Using the data below, show every line where the word "alpha" occurs.

— Dataset excerpts —

[Start of Attachment]

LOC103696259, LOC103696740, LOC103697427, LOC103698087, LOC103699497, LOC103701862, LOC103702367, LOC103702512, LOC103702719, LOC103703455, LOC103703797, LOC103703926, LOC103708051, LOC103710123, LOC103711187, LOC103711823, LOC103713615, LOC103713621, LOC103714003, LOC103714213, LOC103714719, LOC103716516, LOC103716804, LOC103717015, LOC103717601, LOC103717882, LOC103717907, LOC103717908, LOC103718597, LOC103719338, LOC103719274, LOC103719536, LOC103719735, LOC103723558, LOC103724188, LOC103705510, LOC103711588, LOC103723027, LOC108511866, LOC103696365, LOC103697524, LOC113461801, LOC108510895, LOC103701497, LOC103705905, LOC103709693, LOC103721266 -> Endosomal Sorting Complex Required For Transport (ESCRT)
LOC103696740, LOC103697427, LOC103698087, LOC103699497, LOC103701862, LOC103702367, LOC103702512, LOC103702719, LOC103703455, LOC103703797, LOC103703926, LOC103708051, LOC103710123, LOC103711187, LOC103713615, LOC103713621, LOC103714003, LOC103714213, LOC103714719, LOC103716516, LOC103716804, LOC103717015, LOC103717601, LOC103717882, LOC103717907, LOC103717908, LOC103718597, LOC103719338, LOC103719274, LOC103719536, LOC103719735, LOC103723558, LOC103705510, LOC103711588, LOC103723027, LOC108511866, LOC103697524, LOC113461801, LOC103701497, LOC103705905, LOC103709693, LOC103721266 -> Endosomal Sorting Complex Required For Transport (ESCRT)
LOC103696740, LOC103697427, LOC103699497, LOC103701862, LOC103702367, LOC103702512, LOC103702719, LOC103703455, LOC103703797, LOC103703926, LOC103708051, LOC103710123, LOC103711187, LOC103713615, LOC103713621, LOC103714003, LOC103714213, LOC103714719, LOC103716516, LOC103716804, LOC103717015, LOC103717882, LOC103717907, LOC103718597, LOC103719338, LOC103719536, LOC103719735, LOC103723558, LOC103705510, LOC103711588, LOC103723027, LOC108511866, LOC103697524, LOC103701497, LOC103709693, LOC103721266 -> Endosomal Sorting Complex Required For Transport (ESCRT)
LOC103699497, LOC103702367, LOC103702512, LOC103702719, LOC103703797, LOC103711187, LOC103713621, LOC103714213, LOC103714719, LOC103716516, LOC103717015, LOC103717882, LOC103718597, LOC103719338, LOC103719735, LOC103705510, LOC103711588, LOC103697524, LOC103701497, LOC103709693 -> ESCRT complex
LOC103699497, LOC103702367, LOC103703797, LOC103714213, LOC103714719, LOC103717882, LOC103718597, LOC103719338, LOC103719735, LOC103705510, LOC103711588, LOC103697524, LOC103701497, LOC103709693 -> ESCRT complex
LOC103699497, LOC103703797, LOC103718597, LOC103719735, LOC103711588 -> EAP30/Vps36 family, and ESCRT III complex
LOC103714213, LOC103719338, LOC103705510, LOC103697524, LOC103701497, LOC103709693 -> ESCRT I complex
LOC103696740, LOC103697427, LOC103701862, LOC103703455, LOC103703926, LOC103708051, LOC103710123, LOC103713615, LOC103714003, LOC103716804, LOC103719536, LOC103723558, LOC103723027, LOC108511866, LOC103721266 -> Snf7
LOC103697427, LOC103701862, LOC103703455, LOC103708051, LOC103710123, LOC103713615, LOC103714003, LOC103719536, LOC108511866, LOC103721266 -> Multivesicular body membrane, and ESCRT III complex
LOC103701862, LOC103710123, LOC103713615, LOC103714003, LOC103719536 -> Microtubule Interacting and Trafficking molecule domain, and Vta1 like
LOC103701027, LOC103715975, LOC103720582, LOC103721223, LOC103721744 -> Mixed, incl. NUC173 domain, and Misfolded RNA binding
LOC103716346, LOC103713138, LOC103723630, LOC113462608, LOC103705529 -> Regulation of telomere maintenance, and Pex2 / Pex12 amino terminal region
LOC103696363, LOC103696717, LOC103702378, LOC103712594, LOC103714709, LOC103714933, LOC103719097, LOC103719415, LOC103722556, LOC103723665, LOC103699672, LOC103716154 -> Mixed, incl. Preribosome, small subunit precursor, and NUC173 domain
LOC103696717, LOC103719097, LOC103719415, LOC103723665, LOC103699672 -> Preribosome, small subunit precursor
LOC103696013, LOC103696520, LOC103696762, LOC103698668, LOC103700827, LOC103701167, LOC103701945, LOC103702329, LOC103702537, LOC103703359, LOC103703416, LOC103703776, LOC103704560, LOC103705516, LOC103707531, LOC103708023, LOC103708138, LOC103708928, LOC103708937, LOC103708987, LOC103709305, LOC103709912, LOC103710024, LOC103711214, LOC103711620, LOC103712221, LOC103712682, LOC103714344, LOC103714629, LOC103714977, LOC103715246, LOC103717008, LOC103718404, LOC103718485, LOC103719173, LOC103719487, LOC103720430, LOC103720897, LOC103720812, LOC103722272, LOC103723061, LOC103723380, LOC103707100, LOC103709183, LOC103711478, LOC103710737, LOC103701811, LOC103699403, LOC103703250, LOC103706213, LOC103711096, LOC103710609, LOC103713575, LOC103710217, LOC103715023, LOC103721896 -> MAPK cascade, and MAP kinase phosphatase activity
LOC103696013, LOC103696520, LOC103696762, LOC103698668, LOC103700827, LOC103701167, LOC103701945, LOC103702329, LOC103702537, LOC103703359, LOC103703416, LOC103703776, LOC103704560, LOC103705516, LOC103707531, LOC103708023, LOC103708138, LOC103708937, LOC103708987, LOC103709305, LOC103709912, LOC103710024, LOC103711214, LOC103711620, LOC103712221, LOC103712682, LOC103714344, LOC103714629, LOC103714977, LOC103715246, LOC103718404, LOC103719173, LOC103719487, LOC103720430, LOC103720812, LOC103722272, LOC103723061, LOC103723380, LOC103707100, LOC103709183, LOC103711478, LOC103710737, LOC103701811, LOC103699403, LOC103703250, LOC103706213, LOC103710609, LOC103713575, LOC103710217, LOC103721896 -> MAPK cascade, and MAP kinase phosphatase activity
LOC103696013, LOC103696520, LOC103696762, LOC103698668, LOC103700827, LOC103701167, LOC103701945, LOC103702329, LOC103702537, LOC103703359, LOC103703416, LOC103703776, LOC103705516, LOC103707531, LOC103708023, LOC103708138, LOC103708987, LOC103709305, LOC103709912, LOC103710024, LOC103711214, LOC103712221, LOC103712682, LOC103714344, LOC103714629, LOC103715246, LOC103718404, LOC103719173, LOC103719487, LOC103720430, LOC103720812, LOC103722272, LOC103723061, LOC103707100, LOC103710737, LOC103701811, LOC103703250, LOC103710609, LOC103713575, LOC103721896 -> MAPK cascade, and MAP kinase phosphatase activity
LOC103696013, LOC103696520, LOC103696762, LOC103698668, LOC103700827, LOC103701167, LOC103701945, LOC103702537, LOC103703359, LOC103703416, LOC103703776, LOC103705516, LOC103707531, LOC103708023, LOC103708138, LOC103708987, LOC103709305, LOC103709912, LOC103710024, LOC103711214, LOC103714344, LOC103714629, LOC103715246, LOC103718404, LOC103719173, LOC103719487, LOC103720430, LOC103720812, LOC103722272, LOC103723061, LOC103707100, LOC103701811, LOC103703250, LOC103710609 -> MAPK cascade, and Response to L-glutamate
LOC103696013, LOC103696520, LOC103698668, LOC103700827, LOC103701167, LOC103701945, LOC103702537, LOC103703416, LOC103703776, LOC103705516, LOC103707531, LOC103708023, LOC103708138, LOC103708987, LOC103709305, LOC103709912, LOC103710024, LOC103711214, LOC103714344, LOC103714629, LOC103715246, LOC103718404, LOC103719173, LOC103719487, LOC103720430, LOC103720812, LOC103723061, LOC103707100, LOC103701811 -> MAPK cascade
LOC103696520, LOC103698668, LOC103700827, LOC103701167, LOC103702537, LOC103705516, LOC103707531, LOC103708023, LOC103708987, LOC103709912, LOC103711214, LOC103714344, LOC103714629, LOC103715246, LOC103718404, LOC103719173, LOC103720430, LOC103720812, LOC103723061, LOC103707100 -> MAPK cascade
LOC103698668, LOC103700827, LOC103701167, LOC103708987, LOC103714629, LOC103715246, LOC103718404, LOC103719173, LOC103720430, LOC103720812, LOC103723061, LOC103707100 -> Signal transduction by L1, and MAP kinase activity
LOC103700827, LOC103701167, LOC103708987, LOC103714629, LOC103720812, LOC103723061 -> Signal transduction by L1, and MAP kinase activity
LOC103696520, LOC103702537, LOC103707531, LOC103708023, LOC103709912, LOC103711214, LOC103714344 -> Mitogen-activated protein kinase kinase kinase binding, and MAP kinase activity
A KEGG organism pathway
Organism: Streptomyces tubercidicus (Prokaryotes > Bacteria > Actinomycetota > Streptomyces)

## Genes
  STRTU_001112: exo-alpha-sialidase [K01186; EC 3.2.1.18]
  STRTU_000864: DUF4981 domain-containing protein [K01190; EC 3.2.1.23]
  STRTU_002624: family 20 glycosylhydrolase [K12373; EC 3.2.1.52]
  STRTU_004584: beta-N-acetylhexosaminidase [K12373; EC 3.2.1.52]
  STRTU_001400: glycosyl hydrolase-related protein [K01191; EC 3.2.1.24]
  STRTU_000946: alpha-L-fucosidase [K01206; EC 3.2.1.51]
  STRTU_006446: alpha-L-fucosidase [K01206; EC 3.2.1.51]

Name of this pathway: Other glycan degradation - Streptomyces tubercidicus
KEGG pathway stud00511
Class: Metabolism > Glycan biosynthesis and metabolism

[End of Attachment]

— Response to this exercise —
  STRTU_001112: exo-alpha-sialidase [K01186; EC 3.2.1.18]
  STRTU_000946: alpha-L-fucosidase [K01206; EC 3.2.1.51]
  STRTU_006446: alpha-L-fucosidase [K01206; EC 3.2.1.51]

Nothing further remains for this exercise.